In the Book Notes series, authors create and discuss a music playlist that relates in some way to their recently published book.

Previous contributors include Jesmyn Ward, Lauren Groff, Bret Easton Ellis, Celeste Ng, T.C. Boyle, Dana Spiotta, Amy Bloom, Aimee Bender, Roxane Gay, and many others.

James Hynes tells the story of a slave in ancient Rome with resonance and beauty in his novel Sparrow.

The Guardian wrote of the book:

“Sparrow’s voice is original and moving and the grueling work of the brothel becomes absolutely real. The wolves and their shifting relationships—by turns tender, competitive and bullying—are beautifully portrayed.”

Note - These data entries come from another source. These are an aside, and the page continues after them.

Riboflavin metabolism in an organism or community that the file does not name
Subsystem of Vibrio_SEED_model (ashi198/FBA_analysis), a genome-scale metabolic model of an organism or community that the file does not name. It holds 9 reactions and 12 genes.
The model file names no subsystems; reactions are grouped by the subsystem or pathway that their identifiers have in BiGG, VMH, KEGG or MetaCyc.

1. D ribulose 5 phosphate formate lyase L 3 4 dihydroxybutan 2 one 4 phosphate forming, EC 4.1.99.12
   D-Ribulose5-phosphate -> Formate + H+ + 3-4-dihydroxy-2-butanone4-phosphate  (cytosol_0)
   Genes: (fig|6666666.1014822.peg.2300 or fig|6666666.1014822.peg.632) and (fig|6666666.1014822.peg.3875 or fig|6666666.1014822.peg.2852 or fig|6666666.1014822.peg.2300)

2. 5 amino 6 D ribitylaminouracil butanedionetransferase, EC 2.5.1.78
   4--1-D-Ribitylamino-5-aminouracil + 3-4-dihydroxy-2-butanone4-phosphate <-> 2 H2O + Phosphate + H+ + 6-7-Dimethyl-8--1-D-ribityllumazine  (cytosol_0)
   Genes: fig|6666666.1014822.peg.2301

3. 6 7 Dimethyl 8 1 D ribityllumazine 6 7 dimethyl 8 1 D ribityllumazine 2 3 butanediyltransferase, EC 2.5.1.9
   H+ + 2 6-7-Dimethyl-8--1-D-ribityllumazine -> Riboflavin + 4--1-D-Ribitylamino-5-aminouracil  (cytosol_0)
   Genes: fig|6666666.1014822.peg.1262 or fig|6666666.1014822.peg.2299

4. ATP:riboflavin 5'-phosphotransferase, EC 2.7.1.26
   ATP + Riboflavin <-> ADP + FMN + H+  (cytosol_0)
   Genes: fig|6666666.1014822.peg.1493 and fig|6666666.1014822.peg.1493

5. ATP:FMN adenylyltransferase, EC 2.7.7.2
   ATP + FMN -> PPi + FAD  (cytosol_0)
   Genes: fig|6666666.1014822.peg.1493 and fig|6666666.1014822.peg.1493

6. GTP 7 8 8 9 dihydrolase diphosphate forming, EC 3.5.4.25
   3 H2O + GTP -> PPi + Formate + 3 H+ + 2,5-Diamino-6-(5'-phosphoribosylamino)-4-pyrimidineone  (cytosol_0)
   Genes: fig|6666666.1014822.peg.2852 or fig|6666666.1014822.peg.2300 or fig|6666666.1014822.peg.3875

7. 2 5 Diamino 6 hydroxy 4 5 phosphoribosylamino pyrimidine 2 aminohydrolase, EC 3.5.4.26
   H2O + H+ + 2,5-Diamino-6-(5'-phosphoribosylamino)-4-pyrimidineone -> NH3 + 5-Amino-6--5-phosphoribosylaminouracil  (cytosol_0)
   Genes: ((fig|6666666.1014822.peg.4855 or fig|6666666.1014822.peg.2298) and fig|6666666.1014822.peg.2298) or (fig|6666666.1014822.peg.3670 or fig|6666666.1014822.peg.3652)

8. 5-amino-6-(5-phosphoribitylamino)uracil:NADP+ 1'-oxidoreductase, EC 1.1.1.193
   NADP + 5-Amino-6--5-phosphoribitylaminouracil <-> NADPH + H+ + 5-Amino-6--5-phosphoribosylaminouracil  (cytosol_0)
   Genes: fig|6666666.1014822.peg.2298 or fig|6666666.1014822.peg.2298

9. pyrimidine phosphatase, EC 3.1.3.-, 3.1.3.104
   H2O + 5-Amino-6--5-phosphoribitylaminouracil -> Phosphate + 4--1-D-Ribitylamino-5-aminouracil  (cytosol_0)
   Genes: unknown gene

In his own words, here is ’s Book Notes music playlist for his novel Sparrow:

My novel Sparrow is intended to be the first of four novels which—if I live long enough and don’t lose my nerve—will make up the fictional memoir of a Roman slave, looking back on his life as an old man living in an abandoned town in Roman Britain. In this first book, my protagonist, who now calls himself Jacob, tells the story of his earliest years as a slave in a brothel in Carthago Nova (modern-day Cartagena, Spain), where his “family” consists of the enslaved women who work as “wolves,” or prostitutes. Two of the women in particular, the wolf Euterpe and the brothel’s cook, Focaria, become my narrator’s mothers, or the closest thing he will ever know to a mother, and Sparrow is the account of how this boy and these women struggle to endure and perhaps find love and meaning in a brutally unjust world.

While the hardships and horrors of American slavery were forcefully recorded by such formerly enslaved writers as Frederick Douglass and Harriet Jacobs, there are, as far as I know, no surviving first-person accounts of Roman slavery. Not only did I want to give an enslaved Roman a chance to speak of his experience in his own voice, I also wanted to evoke a period that isn’t often depicted in stories about ancient Rome, namely the end of the fourth century CE and the first half of the fifth, when Christianity was becoming the most important cultural force in the Mediterranean world and the Western Roman Empire was coming to an end. Finally, I also wanted to write what historians such as Marcus Rediker and Sarah Bond have called “history from below,” an account of ordinary life on the Roman street without the usual tropes of narratives about the ancient world—no gods, emperors, generals, senators, gladiators, or erupting volcanoes.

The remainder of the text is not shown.